Doch zu viel Salz überfordert diesen Mechanismus. Eine neue Untersuchungsmethode kann das nachweisen: eine spezielle Magnetresonanztomographie. Sie zeigt, dass auch bei scheinbar gesunden Menschen Salz in der Haut abgelagert ist. Und bei Menschen mit Bluthochdruck ist es besonders viel.

Der Geschmack des Salzes

Grafische Darstellung wie Salz von einer "künstlichen" ZUnge aufgenommen wird
Wie entsteht Salzgeschmack auf den Geschmacksknospen der Zunge? | Bild: NDR

Weil wir Salz brauchen, ist der Geschmack so attraktiv und der Appetit darauf groß. Am Deutschen Institut für Ernährungsforschung in Potsdam suchen Frauke Stähler und Wolfgang Meyerhof nach Salzersatzstoffen - mit Hilfe von Froscheiern. Sie haben den Schalter, der in den Geschmacksknospen der Zunge den Salzgeschmack auslöst, den Froscheiern eingepflanzt.

Jetzt können sie messen, wie Salz diesen Schalter beeinflusst, und ob andere Stoffe das auch können. Jede Woche testen die Potsdamer Forscher 80 verschiedene Substanzen. Ziel ist es, einen gesundheitlich unbedenklichen Ersatzstoff für Natriumchlorid, also Salz, zu finden. Die Aminosäure Arginin hat sich schon als interessanter Kandidat herausgestellt. Aber die Wirkung ist nicht stark genug, und der Stoff ist zu teuer. Deshalb geht die Suche weiter - nach einem unschädlichen Salzersatz mit vollem Geschmack.

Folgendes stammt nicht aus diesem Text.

# Lysine biosynthesis - Parazoarcus communis
KEGG pathway acom00300
Organism: Parazoarcus communis (Prokaryotes > Bacteria > Betaproteobacteria > Parazoarcus)
Class: Metabolism > Amino acid metabolism

Lysine biosynthesis, succinyl-DAP pathway, aspartate => lysine (module M00016, complete in this genome)
1. L-Aspartate => 4-Phospho-L-aspartate. ATP + L-Aspartate <=> ADP + 4-Phospho-L-aspartate (R00480, EC 2.7.2.4). Catalysed by aspartate kinase: CEW83_14270.
2. 4-Phospho-L-aspartate => L-Aspartate 4-semialdehyde. L-Aspartate 4-semialdehyde + Orthophosphate + NADP+ <=> 4-Phospho-L-aspartate + NADPH + H+ (R02291, EC 1.2.1.11). Catalysed by aspartate-semialdehyde dehydrogenase: asd (CEW83_00415).
3. L-Aspartate 4-semialdehyde => (2S,4S)-4-Hydroxy-2,3,4,5-tetrahydrodipicolinate. L-Aspartate 4-semialdehyde + Pyruvate <=> (2S,4S)-4-Hydroxy-2,3,4,5-tetrahydrodipicolinate + H2O (R10147, EC 4.3.3.7). Catalysed by 4-hydroxy-tetrahydrodipicolinate synthase: CEW83_00845.
4. (2S,4S)-4-Hydroxy-2,3,4,5-tetrahydrodipicolinate => 2,3,4,5-Tetrahydrodipicolinate. 2,3,4,5-Tetrahydrodipicolinate + NAD+ + H2O <=> (2S,4S)-4-Hydroxy-2,3,4,5-tetrahydrodipicolinate + NADH + H+ (R04198, EC 1.17.1.8). Catalysed by 4-hydroxy-tetrahydrodipicolinate reductase: CEW83_20875. Alternatively: 2,3,4,5-Tetrahydrodipicolinate + NADP+ + H2O <=> (2S,4S)-4-Hydroxy-2,3,4,5-tetrahydrodipicolinate + NADPH + H+ (R04199, EC 1.17.1.8). Catalysed by 4-hydroxy-tetrahydrodipicolinate reductase: CEW83_20875.
5. 2,3,4,5-Tetrahydrodipicolinate => N-Succinyl-2-L-amino-6-oxoheptanedioate. Succinyl-CoA + 2,3,4,5-Tetrahydrodipicolinate + H2O <=> CoA + N-Succinyl-2-L-amino-6-oxoheptanedioate (R04365, EC 2.3.1.117). Catalysed by 2,3,4,5-tetrahydropyridine-2,6-dicarboxylate N-succinyltransferase: dapD (CEW83_04840).
6. N-Succinyl-2-L-amino-6-oxoheptanedioate <=> N-Succinyl-LL-2,6-diaminoheptanedioate. N-Succinyl-LL-2,6-diaminoheptanedioate + 2-Oxoglutarate <=> N-Succinyl-2-L-amino-6-oxoheptanedioate + L-Glutamate (R04475, EC 2.6.1.17). Catalysed by acetylornithine/N-succinyldiaminopimelate aminotransferase: CEW83_02090, CEW83_08035; N-succinyldiaminopimelate aminotransferase: CEW83_04835.
7. N-Succinyl-LL-2,6-diaminoheptanedioate => LL-2,6-Diaminoheptanedioate. N-Succinyl-LL-2,6-diaminoheptanedioate + H2O <=> Succinate + LL-2,6-Diaminoheptanedioate (R02734, EC 3.5.1.18). Catalysed by succinyl-diaminopimelate desuccinylase: CEW83_04850.
8. LL-2,6-Diaminoheptanedioate <=> meso-2,6-Diaminoheptanedioate (R02735, EC 5.1.1.7). Catalysed by diaminopimelate epimerase: CEW83_19755.
9. meso-2,6-Diaminoheptanedioate => L-Lysine. meso-2,6-Diaminoheptanedioate <=> L-Lysine + CO2 (R00451, EC 4.1.1.20). Catalysed by diaminopimelate decarboxylase: lysA (CEW83_12520), CEW83_18875.

Further reactions
* meso-2,6-Diaminoheptanedioate => UDP-N-acetylmuramoyl-L-alanyl-gamma-D-glutamyl-meso-2,6-diaminopimelate. ATP + UDP-N-acetylmuramoyl-L-alanyl-D-glutamate + meso-2,6-Diaminoheptanedioate <=> ADP + Orthophosphate + UDP-N-acetylmuramoyl-L-alanyl-gamma-D-glutamyl-meso-2,6-diaminopimelate (R02788, EC 6.3.2.13). Catalysed by UDP-N-acetylmuramoyl-L-alanyl-D-glutamate--2,6-diaminopimelate ligase: CEW83_18395.
* UDP-N-acetylmuramoyl-L-alanyl-gamma-D-glutamyl-meso-2,6-diaminopimelate => UDP-N-acetylmuramoyl-L-alanyl-D-glutamyl-6-carboxy-L-lysyl-D-alanyl-D-alanine. ATP + UDP-N-acetylmuramoyl-L-alanyl-gamma-D-glutamyl-meso-2,6-diaminopimelate + D-Alanyl-D-alanine <=> ADP + Orthophosphate + UDP-N-acetylmuramoyl-L-alanyl-D-glutamyl-6-carboxy-L-lysyl-D-alanyl-D-alanine (R04617, EC 6.3.2.10). Catalysed by UDP-N-acetylmuramoyl-tripeptide--D-alanyl-D-alanine ligase: CEW83_18400.
* L-Homoserine <=> L-Aspartate 4-semialdehyde. L-Homoserine + NAD+ <=> L-Aspartate 4-semialdehyde + NADH + H+ (R01773, EC 1.1.1.3). Catalysed by homoserine dehydrogenase: CEW83_05895.
* L-Homoserine <=> L-Aspartate 4-semialdehyde. L-Homoserine + NADP+ <=> L-Aspartate 4-semialdehyde + NADPH + H+ (R01775, EC 1.1.1.3). Catalysed by homoserine dehydrogenase: CEW83_05895.

Compounds on the map
Acetyl-CoA; 2-Oxoglutarate; L-Lysine; L-Aspartate; L-Homoserine; 2-Oxoadipate; L-Aspartate 4-semialdehyde; N6-(L-1,3-Dicarboxypropyl)-L-lysine; LL-2,6-Diaminoheptanedioate; meso-2,6-Diaminoheptanedioate; L-2-Aminoadipate; (R)-2-Hydroxybutane-1,2,4-tricarboxylate; 4-Phospho-L-aspartate; L-2-Amino-6-oxoheptanedioate; 2,3,4,5-Tetrahydrodipicolinate; (Z)-But-1-ene-1,2,4-tricarboxylate; L-2-Aminoadipate 6-semialdehyde; N6-Acetyl-LL-2,6-diaminoheptanedioate; N-Succinyl-LL-2,6-diaminoheptanedioate; N-Succinyl-2-L-amino-6-oxoheptanedioate; UDP-N-acetylmuramoyl-L-alanyl-gamma-D-glutamyl-meso-2,6-diaminopimelate; UDP-N-acetylmuramoyl-L-alanyl-D-glutamyl-6-carboxy-L-lysyl-D-alanyl-D-alanine; alpha-Aminoadipoyl-S-acyl enzyme; N-Acetyl-L-2-amino-6-oxopimelate; L-2-Aminoadipate adenylate; Homoisocitrate; L-Pyrrolysine; LysW-gamma-L-alpha-aminoadipate; LysW-gamma-L-alpha-aminoadipyl 6-phosphate; LysW-gamma-L-alpha-aminoadipate 6-semialdehyde; LysW-gamma-L-lysine; (2S,4S)-4-Hydroxy-2,3,4,5-tetrahydrodipicolinate; (2R,3R)-3-Methylornithine; (2R,3R)-3-Methylornithinyl-N6-lysine; (2R,3R)-3-Methylglutamyl-5-semialdehyde-N6-lysine

Modules complete in this genome
* Lysine biosynthesis, succinyl-DAP pathway, aspartate => lysine (M00016)

Related pathways
* Glycolysis / Gluconeogenesis; Citrate cycle (TCA cycle); Alanine, aspartate and glutamate metabolism; Glycine, serine and threonine metabolism; Lysine degradation; Peptidoglycan biosynthesis; Pyruvate metabolism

Das Salz in der Tütensuppe

Lebensmittel
Verbraucher können kaum den Salzgehalt von Lebensmitteln erkennen. | Bild: NdR

Die Attraktivität des Salzgeschmacks nutzt die Nahrungsmittelindustrie zur Verkaufsförderung - mit Erfolg. Viele Lebensmittel enthalten große Mengen an Salz, besonders viel steckt in Brot und in Käse. Aber auch völlig unverdächtige Nahrungsmittel wie zum Beispiel Cornflakes können ungesunde Salzmengen enthalten.

Für das Mars 500-Projekt haben die Forscher die salzarme Kost aus ganz normalen Lebensmitteln zusammengestellt - mit wissenschaftlichen Methoden. Eine Ernährung mit gesundem Salzgehalt wäre also heute theoretisch schon möglich. Aber Verbraucher haben oft keine Chance zu erkennen, wie viel Salz wo drin versteckt ist.

Weil die Hersteller freiwillig kaum auf den verkaufsfördernden Effekt des Salzes verzichten werden, diskutieren Politiker staatlich gelenkte Maßnahmen. Aber gegen solche Eingriffe wehren sich die Lobbyisten - in Deutschland bisher erfolgreich. Andere Länder sind da schon weiter: Finnland zum Beispiel hat schon vor 30 Jahren begonnen, das Salz in der Ernährung der Bevölkerung zu reduzieren. Heute sind Herz- und Kreislauferkrankungen dort viel seltener als vorher. Und die Finnen vermissen nichts. Genau wie unsere Vorfahren, die noch keine industrielle Salz- und Nahrungsmittelproduktion hatten. Die Wahrnehmung des Salzgeschmacks ist offenbar nicht nur lebenswichtig, sondern auch Gewohnheitssache.